Task to complete: In the records below, begin at the line containing "Class: Cellular Processes" and end at the line containing "- Acetyl phosphate"; quote every line in that span exactly, including both boundary lines, and no others.

Records from a collection:
↓↓↓

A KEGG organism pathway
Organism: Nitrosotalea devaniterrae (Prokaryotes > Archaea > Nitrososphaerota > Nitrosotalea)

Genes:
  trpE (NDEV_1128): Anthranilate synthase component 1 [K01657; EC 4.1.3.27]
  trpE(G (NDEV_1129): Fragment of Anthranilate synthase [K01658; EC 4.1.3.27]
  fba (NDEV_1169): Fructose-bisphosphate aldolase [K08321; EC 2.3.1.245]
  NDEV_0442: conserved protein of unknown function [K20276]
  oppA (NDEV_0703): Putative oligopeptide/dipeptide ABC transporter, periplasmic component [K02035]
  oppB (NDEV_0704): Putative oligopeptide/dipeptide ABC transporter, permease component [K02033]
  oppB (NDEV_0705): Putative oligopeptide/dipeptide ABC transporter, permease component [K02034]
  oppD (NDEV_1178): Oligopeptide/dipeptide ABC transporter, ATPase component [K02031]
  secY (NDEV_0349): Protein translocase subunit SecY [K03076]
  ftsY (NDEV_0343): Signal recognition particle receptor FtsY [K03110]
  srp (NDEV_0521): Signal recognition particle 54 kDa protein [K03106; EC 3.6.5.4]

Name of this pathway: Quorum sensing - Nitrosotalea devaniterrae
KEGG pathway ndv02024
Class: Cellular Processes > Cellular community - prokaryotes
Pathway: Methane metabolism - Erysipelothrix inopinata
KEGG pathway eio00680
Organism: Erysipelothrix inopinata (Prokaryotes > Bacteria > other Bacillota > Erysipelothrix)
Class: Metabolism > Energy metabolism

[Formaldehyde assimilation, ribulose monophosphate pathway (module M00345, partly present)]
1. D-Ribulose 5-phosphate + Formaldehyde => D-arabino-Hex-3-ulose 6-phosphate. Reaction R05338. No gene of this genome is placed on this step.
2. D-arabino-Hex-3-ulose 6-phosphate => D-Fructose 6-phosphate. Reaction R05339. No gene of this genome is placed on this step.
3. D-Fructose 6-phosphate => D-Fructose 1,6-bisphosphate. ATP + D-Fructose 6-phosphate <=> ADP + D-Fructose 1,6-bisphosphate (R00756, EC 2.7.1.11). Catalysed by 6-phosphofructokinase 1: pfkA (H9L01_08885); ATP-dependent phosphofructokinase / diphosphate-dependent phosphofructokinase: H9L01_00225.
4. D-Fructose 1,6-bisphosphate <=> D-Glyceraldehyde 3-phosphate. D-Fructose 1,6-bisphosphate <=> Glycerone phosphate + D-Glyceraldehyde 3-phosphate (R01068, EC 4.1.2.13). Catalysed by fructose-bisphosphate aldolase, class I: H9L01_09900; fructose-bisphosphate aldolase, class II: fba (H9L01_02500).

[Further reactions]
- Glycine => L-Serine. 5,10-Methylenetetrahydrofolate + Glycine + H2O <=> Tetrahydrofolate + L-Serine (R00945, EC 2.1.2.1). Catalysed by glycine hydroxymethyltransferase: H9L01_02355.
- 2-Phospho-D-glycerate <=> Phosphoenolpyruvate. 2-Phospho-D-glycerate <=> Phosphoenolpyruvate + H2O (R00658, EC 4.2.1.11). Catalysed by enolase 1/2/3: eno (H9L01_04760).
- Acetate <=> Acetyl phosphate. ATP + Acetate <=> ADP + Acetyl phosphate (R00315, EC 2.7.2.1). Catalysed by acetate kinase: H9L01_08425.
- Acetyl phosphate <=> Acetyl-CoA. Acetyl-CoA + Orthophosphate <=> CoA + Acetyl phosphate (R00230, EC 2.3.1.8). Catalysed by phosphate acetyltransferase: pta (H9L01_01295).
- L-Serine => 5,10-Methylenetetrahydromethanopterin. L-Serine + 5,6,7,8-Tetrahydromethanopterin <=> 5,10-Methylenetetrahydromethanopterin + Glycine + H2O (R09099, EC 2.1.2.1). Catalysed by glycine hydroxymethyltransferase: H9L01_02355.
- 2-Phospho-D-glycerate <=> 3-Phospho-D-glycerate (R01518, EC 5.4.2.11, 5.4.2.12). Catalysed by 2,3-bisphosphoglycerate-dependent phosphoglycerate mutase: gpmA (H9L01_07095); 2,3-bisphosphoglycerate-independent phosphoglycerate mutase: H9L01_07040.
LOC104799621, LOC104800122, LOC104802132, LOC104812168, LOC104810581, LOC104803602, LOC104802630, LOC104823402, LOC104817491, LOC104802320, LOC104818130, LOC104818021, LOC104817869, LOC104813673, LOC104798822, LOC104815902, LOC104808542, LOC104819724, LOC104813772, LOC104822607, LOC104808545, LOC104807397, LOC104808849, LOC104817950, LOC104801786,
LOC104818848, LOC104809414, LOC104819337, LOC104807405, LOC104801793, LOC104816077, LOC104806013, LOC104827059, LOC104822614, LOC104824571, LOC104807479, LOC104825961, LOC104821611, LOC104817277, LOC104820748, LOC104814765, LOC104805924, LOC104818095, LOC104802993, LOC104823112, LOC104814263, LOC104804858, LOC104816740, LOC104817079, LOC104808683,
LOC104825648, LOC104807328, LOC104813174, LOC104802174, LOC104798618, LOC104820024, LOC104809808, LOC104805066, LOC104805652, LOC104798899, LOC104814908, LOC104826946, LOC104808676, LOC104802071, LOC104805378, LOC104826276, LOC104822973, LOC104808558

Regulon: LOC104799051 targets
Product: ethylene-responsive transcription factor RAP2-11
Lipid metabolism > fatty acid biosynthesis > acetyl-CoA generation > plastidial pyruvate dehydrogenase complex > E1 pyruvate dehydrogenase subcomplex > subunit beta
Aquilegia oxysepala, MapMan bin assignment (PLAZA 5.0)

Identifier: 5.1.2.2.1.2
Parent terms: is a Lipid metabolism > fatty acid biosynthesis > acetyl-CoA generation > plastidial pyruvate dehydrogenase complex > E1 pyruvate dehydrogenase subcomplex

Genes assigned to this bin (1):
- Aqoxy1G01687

↑↑↑

Reply:
Class: Cellular Processes > Cellular community - prokaryotes
Pathway: Methane metabolism - Erysipelothrix inopinata
KEGG pathway eio00680
Organism: Erysipelothrix inopinata (Prokaryotes > Bacteria > other Bacillota > Erysipelothrix)
Class: Metabolism > Energy metabolism

[Formaldehyde assimilation, ribulose monophosphate pathway (module M00345, partly present)]
1. D-Ribulose 5-phosphate + Formaldehyde => D-arabino-Hex-3-ulose 6-phosphate. Reaction R05338. No gene of this genome is placed on this step.
2. D-arabino-Hex-3-ulose 6-phosphate => D-Fructose 6-phosphate. Reaction R05339. No gene of this genome is placed on this step.
3. D-Fructose 6-phosphate => D-Fructose 1,6-bisphosphate. ATP + D-Fructose 6-phosphate <=> ADP + D-Fructose 1,6-bisphosphate (R00756, EC 2.7.1.11). Catalysed by 6-phosphofructokinase 1: pfkA (H9L01_08885); ATP-dependent phosphofructokinase / diphosphate-dependent phosphofructokinase: H9L01_00225.
4. D-Fructose 1,6-bisphosphate <=> D-Glyceraldehyde 3-phosphate. D-Fructose 1,6-bisphosphate <=> Glycerone phosphate + D-Glyceraldehyde 3-phosphate (R01068, EC 4.1.2.13). Catalysed by fructose-bisphosphate aldolase, class I: H9L01_09900; fructose-bisphosphate aldolase, class II: fba (H9L01_02500).

[Further reactions]
- Glycine => L-Serine. 5,10-Methylenetetrahydrofolate + Glycine + H2O <=> Tetrahydrofolate + L-Serine (R00945, EC 2.1.2.1). Catalysed by glycine hydroxymethyltransferase: H9L01_02355.
- 2-Phospho-D-glycerate <=> Phosphoenolpyruvate. 2-Phospho-D-glycerate <=> Phosphoenolpyruvate + H2O (R00658, EC 4.2.1.11). Catalysed by enolase 1/2/3: eno (H9L01_04760).
- Acetate <=> Acetyl phosphate. ATP + Acetate <=> ADP + Acetyl phosphate (R00315, EC 2.7.2.1). Catalysed by acetate kinase: H9L01_08425.
- Acetyl phosphate <=> Acetyl-CoA. Acetyl-CoA + Orthophosphate <=> CoA + Acetyl phosphate (R00230, EC 2.3.1.8). Catalysed by phosphate acetyltransferase: pta (H9L01_01295).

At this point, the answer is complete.